Que Universidade para o futuro?

Cabe aos estudantes, antes de tudo e todos, lutar pela mudança: justiça social.

Os problemas e as soluções da sociedade resultam, indubitavelmente, da educação. Sem o acesso à educação, não há, não pode haver, justiça social. Mas o conceito de educação é amplo, não se esgota nesta ou naquela noção. Há muitos caminhos para um determinado fim.

Truncar e/ou coar esses caminhos resultará numa perigosíssima via única (ou vias únicas), abrindo espaço ao unanimismo, à inevitabilidade ou à ausência de alternativas.

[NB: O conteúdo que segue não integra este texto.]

Gluconeogenesis in Desulfosporosinus orientis DSM 765

Class: Carbohydrate biosynthesis. Proteins placed by automatic annotation (unreviewed entries).

Member: pyruvate, water dikinase (EC 2.7.9.2). Genes: Desor_2514 (G7WGJ5)
  pyruvate + ATP + H2O = phosphoenolpyruvate + AMP + phosphate + 2 H(+) [RHEA:11364]
Member: glucose-6-phosphate isomerase (EC 5.3.1.9). Genes: pgi (Desor_3356, G7WDU7)
  alpha-D-glucose 6-phosphate = beta-D-fructose 6-phosphate [RHEA:11816]
Member: triose-phosphate isomerase (EC 5.3.1.1). Genes: tpiA (Desor_5459, G7WGA1)
  D-glyceraldehyde 3-phosphate = dihydroxyacetone phosphate [RHEA:18585]
Member: phosphoenolpyruvate carboxykinase (ATP) (EC 4.1.1.49). Genes: pckA (Desor_1340, G7W5R4)
  oxaloacetate + ATP = phosphoenolpyruvate + ADP + CO2 [RHEA:18617]
Member: L-serine ammonia-lyase (EC 4.3.1.17). Genes: Desor_4718 (G7WG28)
  L-serine = pyruvate + NH4(+) [RHEA:19169]
Member: pyruvate carboxylase (EC 6.4.1.1). Genes: Desor_1423 (G7W8E0)
  hydrogencarbonate + pyruvate + ATP = oxaloacetate + ADP + phosphate + H(+) [RHEA:20844]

Quase 50 anos desde a Revolução de Abril, e mais de 50 anos desde a Crise Académica de 1969, em Coimbra, fenómenos que, quanto a mim, se complementam, e que deveriam ter sido o rastilho para uma transformação a vários níveis, continuamos a debater situações que, em pleno século XXI, já deveriam ser uma realidade. Pelo contrário, retrocedemos até novas formas de coagem, transformando a educação num negócio, gerida como uma empresa, com os casos mais flagrantes, por se tratarem de instituições públicas, a aparecerem através do regime fundacional das universidades, colocando em causa os ideais democráticos. É por isso que somos confrontados com o mesmo tipo de prosa, saída das bocas que conduzem as instituições, batendo e rebatendo as palavras vazias que compõem os chavões do “mérito”, da “retenção de talentos”, da “aproximação ao tecido empresarial” e da “competitividade”. Troquemos isso tudo por um sinónimo bem mais curto: poder económico (ou “dinheiro”).

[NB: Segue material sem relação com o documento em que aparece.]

Gluconeogenesis in Takifugu rubripes

Class: Carbohydrate biosynthesis. Proteins placed by automatic annotation (unreviewed entries).

Member: phosphoenolpyruvate carboxykinase (GTP) (EC 4.1.1.32). Genes: pck1 (H2T7A2)
  oxaloacetate + GTP = phosphoenolpyruvate + GDP + CO2 [RHEA:10388]
  L-seryl-[protein] + GTP = O-phospho-L-seryl-[protein] + GDP + H(+) [RHEA:64020]
Member: fructose-bisphosphatase (EC 3.1.3.11). Genes: LOC101069203 (H2UTK4), fbp2 (H2UTT7), fbp1a (H2VEC7)
  beta-D-fructose 1,6-bisphosphate + H2O = beta-D-fructose 6-phosphate + phosphate [RHEA:11064]
Member: glucose-6-phosphatase (EC 3.1.3.9). Genes: g6pc1a.2 (H2SVW0)
  D-glucose 6-phosphate + H2O = D-glucose + phosphate [RHEA:16689]
Member: triose-phosphate isomerase (EC 5.3.1.1); methylglyoxal synthase (EC 4.2.3.3). Genes: LOC115246463 (H2TD56), LOC101068825 (A0A674MMK6)
  D-glyceraldehyde 3-phosphate = dihydroxyacetone phosphate [RHEA:18585]
  dihydroxyacetone phosphate = methylglyoxal + phosphate [RHEA:17937]
Member: pyruvate carboxylase (EC 6.4.1.1). Genes: LOC101061461 (A0A674MTB8)
  hydrogencarbonate + pyruvate + ATP = oxaloacetate + ADP + phosphate + H(+) [RHEA:20844]
Other members. Genes: pck2 (H2SFB2), g6pc1a.1 (H2STF4), LOC101061461 (H2V6U3), g6pc3 (A0A674NHB9)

Essas pequenas vitórias egotísticas, como a do acesso aos cursos da moda terem a média mais alta do ensino superior, é das situações mais asquerosas com que me debato. E qual a razão? O ensino superior, na sua larga maioria, está ultrapassado. Em contraponto, é caro. Muito caro. Cada vez mais elitista.

As dificuldades para estudar são uma nota de rodapé. A merda das médias e os rankings são o destaque.

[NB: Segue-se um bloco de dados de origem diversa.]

Organism: Stieleria maiorica. Proteins placed by automatic annotation (unreviewed entries).

Member: pyruvate, water dikinase (EC 2.7.9.2). Genes: ppsA (Mal15_58390, A0A5B9MMY2)
  pyruvate + ATP + H2O = phosphoenolpyruvate + AMP + phosphate + 2 H(+) [RHEA:11364]
Member: glucose-6-phosphate isomerase (EC 5.3.1.9). Genes: pgi_1 (Mal15_06040, A0A5B9M8Q3)
  alpha-D-glucose 6-phosphate = beta-D-fructose 6-phosphate [RHEA:11816]
Member: triose-phosphate isomerase (EC 5.3.1.1). Genes: tpiA (Mal15_47510, A0A5B9MJR1)
  D-glyceraldehyde 3-phosphate = dihydroxyacetone phosphate [RHEA:18585]
Member: phosphoenolpyruvate carboxykinase (ATP) (EC 4.1.1.49). Genes: pckA (Mal15_04820, A0A5B9MA78)
  oxaloacetate + ATP = phosphoenolpyruvate + ADP + CO2 [RHEA:18617]
Member: pyruvate carboxylase (EC 6.4.1.1). Genes: cfiB (Mal15_59000, A0A5B9MKP8)
  hydrogencarbonate + pyruvate + ATP = oxaloacetate + ADP + phosphate + H(+) [RHEA:20844]

Pathway: gluconeogenesis (carbohydrate biosynthesis) in Stieleria maiorica.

Mas não apenas do acesso, ou da forma de acesso, devemos discorrer: acesso, mas a quê? Miguel Cardina, investigador do Centro de Estudos Sociais da Universidade de Coimbra, referindo-se à crise estudantil de 1969, que também se bateu pela democratização do ensino superior, faz questão de ressalvar que aquela manifestação “acabou por dar corpo a uma juventude estudantil que se forma na recusa de uma ‘universidade velha’ (feita de exames, sebentas e afastamento dos grandes problemas da época) e na contestação à ditadura.”

A universidade pretende a continuação e perpetuação da engrenagem que a torna uma realidade à parte.

Ora, se pensarmos a fundo sobre esta conclusão, perceberemos que os mesmos ditames se mantêm: temos uma universidade ‘feita de exames’, logo profundamente ortodoxa e conservadora: a universidade não incentiva o pensamento crítico/original e procura que os alunos se alheiem do centro nevrálgico de decisão. Aliás, a universidade e os seus corpos gerentes tomam de pressuposto que os alunos não são capazes de discernir sem ajuda “superior”, uma condescendência arreliadora e bem representativa do pensamento impune de uma pequena elite. A universidade pretende a continuação e perpetuação da engrenagem que a torna uma realidade à parte.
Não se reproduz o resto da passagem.